• **YOUR OBJECTIVE**: Scan the records below, and wherever a line has the word "protein", pull it out.

• **AVAILABLE DATA**:

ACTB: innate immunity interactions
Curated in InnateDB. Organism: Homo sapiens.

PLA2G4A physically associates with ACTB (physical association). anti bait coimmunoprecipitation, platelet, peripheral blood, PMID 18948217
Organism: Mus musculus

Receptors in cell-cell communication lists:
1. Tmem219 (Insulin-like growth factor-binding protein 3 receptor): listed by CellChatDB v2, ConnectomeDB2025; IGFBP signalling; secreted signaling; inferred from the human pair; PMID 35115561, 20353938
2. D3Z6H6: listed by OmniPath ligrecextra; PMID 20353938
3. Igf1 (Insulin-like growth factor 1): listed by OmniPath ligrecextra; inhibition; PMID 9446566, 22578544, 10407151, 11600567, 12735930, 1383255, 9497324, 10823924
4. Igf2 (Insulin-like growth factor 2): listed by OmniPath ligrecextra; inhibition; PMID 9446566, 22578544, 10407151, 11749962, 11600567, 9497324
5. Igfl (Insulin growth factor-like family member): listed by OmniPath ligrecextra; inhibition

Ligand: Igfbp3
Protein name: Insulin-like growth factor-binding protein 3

==

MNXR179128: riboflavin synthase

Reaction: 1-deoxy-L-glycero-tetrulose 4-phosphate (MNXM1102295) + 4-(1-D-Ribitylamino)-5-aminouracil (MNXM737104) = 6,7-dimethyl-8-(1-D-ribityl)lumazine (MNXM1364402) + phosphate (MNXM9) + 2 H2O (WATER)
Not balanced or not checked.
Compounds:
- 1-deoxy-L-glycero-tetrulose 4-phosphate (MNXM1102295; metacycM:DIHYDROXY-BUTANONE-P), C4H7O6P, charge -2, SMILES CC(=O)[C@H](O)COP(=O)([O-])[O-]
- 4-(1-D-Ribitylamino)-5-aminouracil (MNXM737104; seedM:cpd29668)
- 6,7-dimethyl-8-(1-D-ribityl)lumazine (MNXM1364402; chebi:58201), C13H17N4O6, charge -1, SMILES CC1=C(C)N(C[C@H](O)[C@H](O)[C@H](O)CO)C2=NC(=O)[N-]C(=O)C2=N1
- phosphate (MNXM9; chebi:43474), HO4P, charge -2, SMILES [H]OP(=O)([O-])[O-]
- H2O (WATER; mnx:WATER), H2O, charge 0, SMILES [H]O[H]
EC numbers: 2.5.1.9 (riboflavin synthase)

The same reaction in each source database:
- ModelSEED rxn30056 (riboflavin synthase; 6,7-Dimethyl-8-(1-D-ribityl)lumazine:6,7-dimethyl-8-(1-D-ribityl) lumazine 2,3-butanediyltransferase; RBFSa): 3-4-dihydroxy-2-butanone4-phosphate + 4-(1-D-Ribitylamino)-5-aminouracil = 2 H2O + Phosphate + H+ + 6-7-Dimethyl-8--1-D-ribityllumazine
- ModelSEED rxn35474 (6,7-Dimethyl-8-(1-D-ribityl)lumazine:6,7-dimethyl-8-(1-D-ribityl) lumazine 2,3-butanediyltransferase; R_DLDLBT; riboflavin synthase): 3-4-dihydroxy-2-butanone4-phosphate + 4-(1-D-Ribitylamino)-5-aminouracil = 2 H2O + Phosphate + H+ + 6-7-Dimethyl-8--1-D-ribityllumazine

• **SOLUTION TO THIS EXERCISE**:
1. Tmem219 (Insulin-like growth factor-binding protein 3 receptor): listed by CellChatDB v2, ConnectomeDB2025; IGFBP signalling; secreted signaling; inferred from the human pair; PMID 35115561, 20353938
Protein name: Insulin-like growth factor-binding protein 3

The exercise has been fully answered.